I’ve been on the wrong side of updates before. The notification situation I’ve written about, and I won’t revisit it in detail, except to note that the update notification is how this particular situation starts. The phone sends a message, at some hour when you are not watching, and asks whether you’d like the new version now or later. You apparently pressed something. This is always how it turns out. This is how I wound up subscribed to Charleston, South Carolina weather for nine months after a trip in October, and it’s how I wound up with a new phone layout on a Wednesday in June.

I don’t object to progress. I have said this before and I mean it and I hope someday to find that I also believe it. The people who designed the update presumably had reasons, and the reasons presumably made sense to them, and progress is a real thing that produces real improvements. But there is a specific experience of progress that nobody has explained: standing in your kitchen at six-forty-five in the morning with your reading glasses on, pressing the second row, third from the left, and finding the weather instead of the camera, and understanding that the three weeks you spent in February learning where things lived have been not erased but gently relocated, which is the same thing with better manners.

The settings moved too. One menu deeper. Kevin says this is where they actually were and I’d been accessing them incorrectly before, which might be true, but it doesn’t explain why the incorrect method worked. Kevin teaches high school history in Columbus and he is used to revisions to the official record. He accepts them. I’m working on it.

The new version has a feature involving photographs. Someone told me about it. I was still looking for the camera at the time, so I don’t have the details, but I’m confident the feature is an improvement.

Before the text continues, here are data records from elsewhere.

Paper: PMC1971062
Gene lists read by software from the paper's tables and supplementary files (Rummagene). Names were converted to human gene symbols, whatever the organism studied; row order is not kept.

Column: 1471-2148-7-113.nxml--Unnamed_0
Caption: genes in human, rat, zebrafish, frog (Xenopus tropicalis) and bird (Gallus gallus) genomes (Table **7**)  List of cloned and predicted genes utilized for analysis of synteny and phylogeny of the extended β subunit gene family in vertebratesGeneSCN1BSCN2BSCN3BSCN4B.1SCN4B.2MPZMPZL1 isoAEVA1EVA1-likePSMC4FBLAPOA1
Genes (8): APOA1, FBL, MPZ, MPZL2, PSMC4, SCN1B, SCN2B, SCN3B
Gene lists read by software from the paper's tables and supplementary files (Rummagene). Names were converted to human gene symbols, whatever the organism studied; row order is not kept.

Genes (11): DNMT3B, ETV6, HES1, KIF26A, LEF1, NDRG1, PLAT, RTN4R, ST3GAL1, TMEM158, TNIP1
Column: MOL2-12-1718-s006.xlsx-Supplementary_Table_S5-Unnamed_1
Caption: GLI1 and GLI1‐701G; however, the latter had higher statistically significant effect (Fig. 3A, Table **S5**)  Table S5. Differential target genes of GLI1/GLI1‐701G and P‐value among different comparisons  Click here for additional data file

Genes (420): A2M, ABCA5, ABTB1, ACBD7, ACKR3, ACRBP, ACSM5, ADAMTS2, ADCY7, ADGRB1, ADGRG1, AEBP1, AGTR1, ALAD, ALG2, ANKRD45, ANO1, ANXA7, APOBEC3F, APOBEC3G, APOC1, APOD, APOL1, ARC, ARHGAP8, ARHGEF11, ARL13A, ATAD1, ATG9B, ATP13A2, ATXN1L, B3GNT6, BARHL1, BATF, BATF2, BHLHE41, BMPER, BPIFA1, BPIFB4, BSND, C16orf90, C1QB, C1QTNF8, C2CD4C, C2orf72, C5orf47, CA8, CABP1, CABP5, CALB2, CALCA, CATSPERB, CATSPERT, CBFA2T3, CBY2, CCDC152, CCDC158, CCDC190, CCL8, CCM2L, CCNA1, CCR5, CD22, CD248, CD274, CD7, CDC42EP4, CDCP2, CES4A, CFAP161, CFAP43, CFAP46, CFAP74, CFAP92, CHADL, CHD5, CIBAR2, CIDEC, CLEC16A, CLEC18B, CLIP3, CLPX, CLTRN, CMTM8, CNIH3, CRYL1, CSAG3, CSF2, CSGALNACT2, CSMD3, CTSL, CXCR5, CYP11B1, CYP3A5, CYP3A7, CYP4F11, DAPL1, DCHS2, DFFB, DHX32, DHX37, DNMT3A, DNMT3B, DPEP1, DPY19L2, DSCAML1, DTNBP1, DYDC1, DYNLT2, EFNB2, EGFL6, EGFLAM, EGR3, EIF4EBP3, ELF4, ELK3, ELK4, ELOVL4, ELSPBP1, ENC1, EPHA10, EPYC, ERICH6B, ESRRB, ETS2, ETV6, EVX2, EXOC3, EXOC3L2, EXOSC9, FA2H, FAM167A, FAM180A, FAM181B, FAM187B, FAM241B, FAM3B, FAM78B, FCRL3, FERMT1, FETUB, FGF21, FMO2, FOXR2, FOXS1, FUT1, FXYD4, GABARAPL2, GABRR3, GAK, GALNT15, GALNTL5, GCC1, GCM1, GGT1, GHRH, GHRL, GIPC3, GP5, GP6, GPR119, GPR179, GPR35, GRAP2, GRIK2, GRK1, GRK3, GRM4, GSDMA, GZMK, HAPLN4, HCRT, HES1, HHIP, HNF1A, HPSE, HSPA12A, HTR4, IFI27, IFNLR1, IGHMBP2, IGLON5, IGSF9, IL36G, IL38, INSYN1, IQCF1, ITGB4, ITGBL1, ITPRIP, IVL, JHY, JPH4, KEL, KIF12, KIF26A, KIF26B, KIZ, KLC3, KRTAP10-12, KRTAP4-6, KRTCAP3, L3MBTL1, LARGE2, LEF1, LILRA2, LILRA3, LRRC3, LRRTM1, LY6H, LYNX1, MAB21L4, MAP1LC3B2, MAP3K19, ME1, MED24, MEOX1, MESP2, MGLL, MILR1, MINDY4, MMP11, MRGPRX3, MRPL30, MRPS5, MS4A10, MS4A15, MS4A4E, MYT1, MYT1L, N4BP2L1, NAALADL2, NAT16, NCKAP5L, NCR1, NDRG1, NGEF, NKAPD1, NKX6-1, NLGN1, NLRX1, NPBWR2, NRXN1, NSG2, NTRK2, ODAD1, OLFM1, ONECUT3, OPRM1, OR4C3, OR52K2, OR9A4, OTOL1, OTP, OTUD7A, OVGP1, P4HA3, PABPN1L, PADI2, PCNT, PDRG1, PGAP6, PHETA2, PHF2, PITPNA, PKP3, PLA2G10, PLAT, PLCB2, PLCH2, PLPP3, PLPP4, PNLIPRP1, POF1B, POLR3B, PPFIA2, PPP1R14C, PPP2R2B, PRB1, PRB2, PRB4, PRDM16, PRKCE, PRKCG, PRMT8, PROCA1, PRR29, PRR5, PRSS35, PRSS57, PRTFDC1, PRTG, PTCH1, PTCHD1, PTCRA, PTGR1, PTPRE, RAB34, RAB42, RASD1, RASL12, RBM46, RER1, RESP18, RFPL3, RFX6, RGS19, RGS22, RHOU, RNASE2, RNF183, RNF32, ROS1, RPS6KC1, RSPO4, RTN4R, RXRG, S100B, S1PR2, S1PR3, SALL1, SALL2, SALL4, SCARA5, SCGB3A1, SCRT1, SEC24D, SELENOP, SERPINI2, SFMBT2, SFTPA2, SGCZ, SGK3, SGMS1, SH2B3, SHANK2, SHH, SHISAL1, SKAP1, SLAMF7, SLC12A5, SLC16A13, SLC16A14, SLC24A4, SLC30A10, SLC31A1, SLC3A1, SLC45A3, SLC47A1, SLC4A10, SLC7A8, SMC1B, SMPDL3B, SNED1, SNTG1, SNTG2, SNX27, SOSTDC1, SOX18, SPANXC, SPATS2, SPHKAP, SPIN2A, SPIN2B, SSH1, ST3GAL1, ST6GALNAC5, STAP1, STK32C, STOML3, STS, SUPT6H, SYT8, TAF8, TAFA5, TBXAS1, TCF21, TDRP, TGFBR3, THOC1, TIPARP, TM4SF5, TMCO4, TMEM106A, TMEM151B, TMEM158, TMEM225, TMEM35A, TMEM74, TMEM92, TMEM95, TMPRSS12, TNFRSF14, TNFRSF4, TNFSF10, TNIP1, TOMM40L, TP53, TRAPPC8, TREH, TRIM35, TRIML2, TRPM8, TTC22, TTLL9, UBQLN3, UMODL1, VEGFA, VSTM2B, VTCN1, WASF1, WFDC2, XKR5, ZC3H12A, ZDHHC14, ZNF212, ZNF213, ZNF503, ZNF740, ZNF76
Column: MOL2-12-1718-s004.xlsx-Supplementary_Table_S3-Unnamed_1
Caption: 152 unique genes common to the two sets of 1000 transcripts (Fig. 1C, Table **S3**)  Table S3. Top 1000 transcripts upregulated in GLI1/GLI1‐701G over‐expression and the common transcripts in both 1000 lists  Click here for additional data file

Genes (402): A2M, ABCA1, ABCG2, ABI3, ABTB1, ACKR1, ACKR3, ACOXL, ACRBP, ACTN1, ADAM18, ADAM33, ADAMTS14, ADAMTS2, ADCY5, ADGRB1, ADGRG1, ADRA2C, AEBP1, AGBL4, AHNAK2, ALDH1A1, ALG13, ALX1, ANKRD35, ANO1, APOD, APOE, ARAP3, ARC, ARHGAP31, ARHGEF17, ARRDC2, ART5, ARX, BAGE, BARHL1, BARHL2, BHLHE41, BICDL2, BLID, BMPER, BPIFB4, BTG4, C11orf96, C12orf42, C2CD4B, C5orf47, C9, CA5A, CA6, CABP5, CACNA1E, CALB2, CALCA, CALY, CARMIL2, CCDC152, CCDC33, CCM2L, CCNA1, CD22, CD248, CD274, CD300LG, CD33, CDC20B, CDC42EP5, CDO1, CEACAM20, CES4A, CFAP206, CFAP46, CFAP74, CH25H, CHD5, CHODL, CHRNA7, CHST5, CIMAP2, CLDN11, CLIC5, CNDP1, CNIH3, CNTNAP5, COL11A1, COX7A1, CPZ, CRABP1, CRISP2, CSF2, CTSL, CTXN3, CYP11A1, CYP4F11, CYP4X1, CYP7B1, DCDC1, DEFB1, DIPK2B, DNMT3B, DPEP1, DSCAML1, DUSP5, EFNB2, EGFLAM, EGR3, EIF4E1B, ELFN2, ELSPBP1, EN1, ENC1, EPYC, ERN1, ETV6, FA2H, FAM124B, FAM167A, FAM187B, FAM78B, FBLL1, FGF21, FGFR3, FMNL1, FOXC1, FOXD2, FOXE1, FOXS1, FREM1, FST, GABRB1, GAK, GALC, GALNT15, GCM1, GFRA2, GJB7, GLIS2, GOLGA6L2, GPR142, GPR150, GPR35, GPR78, GPRC5D, GPX3, GRAMD1C, GRHL2, GRIA1, GRIK2, GRIN2C, GRK1, GRK7, GRM4, H2BW2, HDC, HES1, HHIP, HHIPL1, HHLA1, HNF4A, HPCAL4, HPN, HPSE, HRH1, HS6ST1, HSPA12A, IFI27, IGHMBP2, IGSF1, IGSF9, IL2RB, IL5RA, INAVA, INPP5D, ISLR2, JAK3, JPH4, KATNBL1, KCNA7, KCNAB2, KCNG1, KCNK3, KCNMB3, KCNN2, KCNQ5, KDR, KIAA0825, KIF12, KIF26A, KIF26B, KIF5A, KIZ, KLC3, KLHL29, KLHL3, KPRP, KRT15, KRT17, KRTAP5-8, LCE5A, LEF1, LGALS12, LILRA2, LILRA3, LPAR5, LRIT1, LRRC26, LRRC73, LY6H, MAB21L4, MADCAM1, MAG, MAGEA10, MAP1LC3B2, MATN1, ME1, ME3, MEOX1, METTL24, MFSD6, MGLL, MID2, MMP11, MROH2B, MS4A15, MS4A8, MUC3A, MUC3B, MYO1D, MYOC, MYT1, MYT1L, NAALADL1, NBPF9, NCKAP5L, NCOR2, NDRG1, NEUROD2, NGEF, NHERF4, NKX2-2, NLGN1, NLRC5, NLRP8, NPBWR2, NPTX1, NRG3, NRP1, NSG2, NSUN4, NTMT2, NTNG2, NTRK2, NUPR1, NXPE2, ODAD1, OLFM1, OR10Q1, OR10S1, OR52E6, OR8S1, OR9Q1, P2RY4, P4HA3, PABPN1L, PADI2, PAK5, PCLO, PCP4, PDCD1, PDGFA, PDGFRB, PDRG1, PGAP6, PIGR, PIK3C2G, PIM1, PLA1A, PLAT, PLCB2, PLCH2, PLCL1, PLCXD3, PLEKHG1, PLEKHO2, PLPP2, PLPP3, PLXNA4, PMP2, POU6F2, PPFIA2, PPL, PPP1R14C, PRB1, PRB2, PRB4, PRDM16, PRKCE, PRKCG, PRR5, PRSS50, PTCH1, PTGDR, PTGIR, PTGR1, QRFPR, RAB33A, RAB34, RASGEF1A, RCAN2, RET, RGS7BP, RHOU, RNF207, RSPH14, RTL9, RTN4, RTN4R, RXRG, S1PR3, SAA2, SCARA5, SCRT1, SEL1L3, SELENOP, SERPINA3, SGK2, SH2D4A, SHANK2, SHBG, SHISAL1, SHISAL2A, SLC13A1, SLC16A5, SLC1A2, SLC22A1, SLC25A47, SLC26A3, SLC30A10, SLC35G1, SLCO2A1, SMN1, SMPD3, SMPDL3B, SNCAIP, SNED1, SNTG2, SOSTDC1, SOX13, SOX18, SOX2, SPA17, SPATA13, SPATA3, SPATA31C2, SPATS1, SPMIP7, SPP1, SSTR2, SSTR5, ST3GAL1, STAP1, STK32C, STX3, SUPT3H, SYCP2L, SYNDIG1L, SYNPO, SYT8, SYT9, TBXA2R, TCEA2, TENT5A, TEX11, TFAP2C, TMEM158, TMEM200A, TMEM35A, TMEM92, TMEM95, TNIP1, TNN, TOLLIP, TRA, TRAF3IP2, TRIML1, TRPV6, TWIST1, UGT1A1, UTF1, VSIG4, VSX1, VWDE, WDR72, WFDC8, WNT7B, XDH, ZBTB7C, ZMAT1, ZNF469, ZNF626, ZSWIM2
Column: MOL2-12-1718-s004.xlsx-Supplementary_Table_S3-Unnamed_4

Genes (131): A2M, ABTB1, ACKR3, ACRBP, ADGRB1, ADGRG1, AEBP1, ANO1, APOD, ARC, BARHL1, BHLHE41, BMPER, BPIFB4, C5orf47, CABP5, CALB2, CALCA, CCDC152, CCM2L, CCNA1, CD22, CD248, CES4A, CFAP46, CHD5, CNIH3, CSF2, CTSL, CYP4F11, DNMT3B, DPEP1, DSCAML1, EFNB2, EGFLAM, EGR3, ELSPBP1, ENC1, EPYC, ETV6, FA2H, FAM167A, FAM187B, FAM78B, FGF21, FOXS1, GAK, GALNT15, GCM1, GPR35, GRIK2, GRK1, GRM4, HES1, HHIP, HPSE, HSPA12A, IGHMBP2, IGSF9, JPH4, KIF12, KIF26A, KIF26B, KIZ, KLC3, LEF1, LILRA2, LILRA3, LY6H, MAB21L4, MAP1LC3B2, ME1, MEOX1, MGLL, MMP11, MS4A15, MYT1, MYT1L, NCKAP5L, NDRG1, NGEF, NLGN1, NPBWR2, NSG2, NTRK2, ODAD1, OLFM1, P4HA3, PABPN1L, PDRG1, PGAP6, PLAT, PLCB2, PLCH2, PLPP3, PPFIA2, PPP1R14C, PRB1, PRB2, PRB4, PRDM16, PRKCE, PRKCG, PRR5, PTCH1, PTGR1, RAB34, RHOU, RTN4R, RXRG, S1PR3, SCARA5, SCRT1, SELENOP, SHANK2, SHISAL1, SLC30A10, SMPDL3B, SNED1, SNTG2, SOSTDC1, SOX18, ST3GAL1, STAP1, STK32C, SYT8, TMEM158, TMEM35A, TMEM92, TMEM95, TNIP1
Column: MOL2-12-1718-s004.xlsx-Supplementary_Table_S3-Unnamed_7

Genes (20): DNMT3B, ENC1, ETV6, GALNT15, HES1, HSPA12A, KIF26A, LEF1, MAP1LC3B2, MEOX1, MMP11, PDRG1, PLAT, PLPP3, PRDM16, PRR5, RHOU, SOX18, ST3GAL1, TNIP1
Column: MOL2-12-1718.nxml--Gene_Name
Caption: We then selected potential targets of GLI**1**  GLI1/GLI1‐701G target genes and their validation in Rh36 and Daoy cellsPTCH1FOXS1CD248GALNTL2SOSTDC1MMP11MEOX1PPAP2BPRDM16KIF26ALOC100507346HSPA12APLATENC1LEF1TMEM158SOX18RHOUBARHL1HES1RTN4RNDRG1MAP1LC3B2DNMT3BPRR5ST3GAL1PDRG1ETV6TNIP1

Paper: PMC6166001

Don made a small adjustment. He found a little sticker in the office supply drawer and put it on the camera icon so I’d know which one it was. He did this without being asked. He’s been making small adjustments to the surrounding world for fifty-two years, without being asked, until what I’m working with more or less corresponds to how I expect it to work. The phone updates. Don updates in response.

I have been told the next one is scheduled for August.